== Supplied records ==

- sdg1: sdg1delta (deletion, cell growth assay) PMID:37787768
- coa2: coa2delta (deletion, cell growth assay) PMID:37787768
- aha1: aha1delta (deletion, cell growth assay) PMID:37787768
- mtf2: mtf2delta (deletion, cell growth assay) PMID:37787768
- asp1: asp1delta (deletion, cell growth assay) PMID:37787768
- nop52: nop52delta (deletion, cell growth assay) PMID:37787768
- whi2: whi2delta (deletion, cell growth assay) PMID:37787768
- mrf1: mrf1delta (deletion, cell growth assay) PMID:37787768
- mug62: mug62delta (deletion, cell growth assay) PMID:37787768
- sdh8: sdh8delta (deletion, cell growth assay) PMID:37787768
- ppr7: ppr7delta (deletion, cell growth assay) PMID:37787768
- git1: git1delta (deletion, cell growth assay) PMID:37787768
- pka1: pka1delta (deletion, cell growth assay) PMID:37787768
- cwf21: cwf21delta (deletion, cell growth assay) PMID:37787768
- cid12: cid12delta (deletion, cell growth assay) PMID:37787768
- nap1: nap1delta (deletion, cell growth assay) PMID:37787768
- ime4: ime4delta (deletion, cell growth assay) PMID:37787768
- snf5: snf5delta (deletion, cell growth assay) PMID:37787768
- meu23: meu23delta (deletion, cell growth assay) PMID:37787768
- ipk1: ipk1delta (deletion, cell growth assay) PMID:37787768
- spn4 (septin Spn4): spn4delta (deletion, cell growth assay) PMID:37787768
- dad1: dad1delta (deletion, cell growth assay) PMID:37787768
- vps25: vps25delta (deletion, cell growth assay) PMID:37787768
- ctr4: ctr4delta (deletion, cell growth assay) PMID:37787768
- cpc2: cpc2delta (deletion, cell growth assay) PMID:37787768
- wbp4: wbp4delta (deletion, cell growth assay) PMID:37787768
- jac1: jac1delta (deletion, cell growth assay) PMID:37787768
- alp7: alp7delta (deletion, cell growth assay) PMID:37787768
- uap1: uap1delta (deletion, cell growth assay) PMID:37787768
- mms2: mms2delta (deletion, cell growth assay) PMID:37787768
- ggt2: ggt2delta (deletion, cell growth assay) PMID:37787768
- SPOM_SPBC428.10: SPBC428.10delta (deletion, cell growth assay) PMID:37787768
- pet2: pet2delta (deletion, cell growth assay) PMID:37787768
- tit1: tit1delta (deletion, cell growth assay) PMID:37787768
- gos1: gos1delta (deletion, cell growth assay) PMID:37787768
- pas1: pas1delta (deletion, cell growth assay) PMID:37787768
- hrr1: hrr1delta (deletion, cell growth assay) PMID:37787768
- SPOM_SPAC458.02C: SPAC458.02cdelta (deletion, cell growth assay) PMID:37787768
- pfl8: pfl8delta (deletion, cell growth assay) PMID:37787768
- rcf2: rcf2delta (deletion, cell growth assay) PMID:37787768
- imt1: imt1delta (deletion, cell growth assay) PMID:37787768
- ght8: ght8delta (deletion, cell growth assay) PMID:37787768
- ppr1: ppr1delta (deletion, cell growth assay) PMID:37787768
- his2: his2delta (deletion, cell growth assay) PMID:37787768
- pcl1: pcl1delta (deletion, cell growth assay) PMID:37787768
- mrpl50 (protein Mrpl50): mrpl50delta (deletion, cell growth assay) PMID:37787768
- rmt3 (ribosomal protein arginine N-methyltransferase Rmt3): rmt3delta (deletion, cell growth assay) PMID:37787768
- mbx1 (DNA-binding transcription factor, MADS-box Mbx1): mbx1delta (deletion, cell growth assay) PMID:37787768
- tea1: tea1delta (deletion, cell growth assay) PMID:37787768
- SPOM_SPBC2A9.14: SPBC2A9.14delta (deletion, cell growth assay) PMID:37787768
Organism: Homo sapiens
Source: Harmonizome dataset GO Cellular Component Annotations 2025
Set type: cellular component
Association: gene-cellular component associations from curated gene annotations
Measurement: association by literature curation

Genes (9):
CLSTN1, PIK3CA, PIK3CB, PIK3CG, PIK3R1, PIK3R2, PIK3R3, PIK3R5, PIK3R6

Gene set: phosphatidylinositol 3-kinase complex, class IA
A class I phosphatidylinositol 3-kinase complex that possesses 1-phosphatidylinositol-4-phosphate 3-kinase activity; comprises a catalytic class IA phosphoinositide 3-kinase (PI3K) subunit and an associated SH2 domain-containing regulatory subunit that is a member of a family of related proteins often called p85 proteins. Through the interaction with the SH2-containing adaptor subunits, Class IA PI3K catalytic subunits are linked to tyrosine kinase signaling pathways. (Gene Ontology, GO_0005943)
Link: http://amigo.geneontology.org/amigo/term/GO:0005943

===

__Your assignment__
Write out the lines from the one containing "Gene set: phosphatidylinositol" through the last line of the records above. Include both of those lines and nothing else.

__Response for this exercise__
Gene set: phosphatidylinositol 3-kinase complex, class IA
A class I phosphatidylinositol 3-kinase complex that possesses 1-phosphatidylinositol-4-phosphate 3-kinase activity; comprises a catalytic class IA phosphoinositide 3-kinase (PI3K) subunit and an associated SH2 domain-containing regulatory subunit that is a member of a family of related proteins often called p85 proteins. Through the interaction with the SH2-containing adaptor subunits, Class IA PI3K catalytic subunits are linked to tyrosine kinase signaling pathways. (Gene Ontology, GO_0005943)
Link: http://amigo.geneontology.org/amigo/term/GO:0005943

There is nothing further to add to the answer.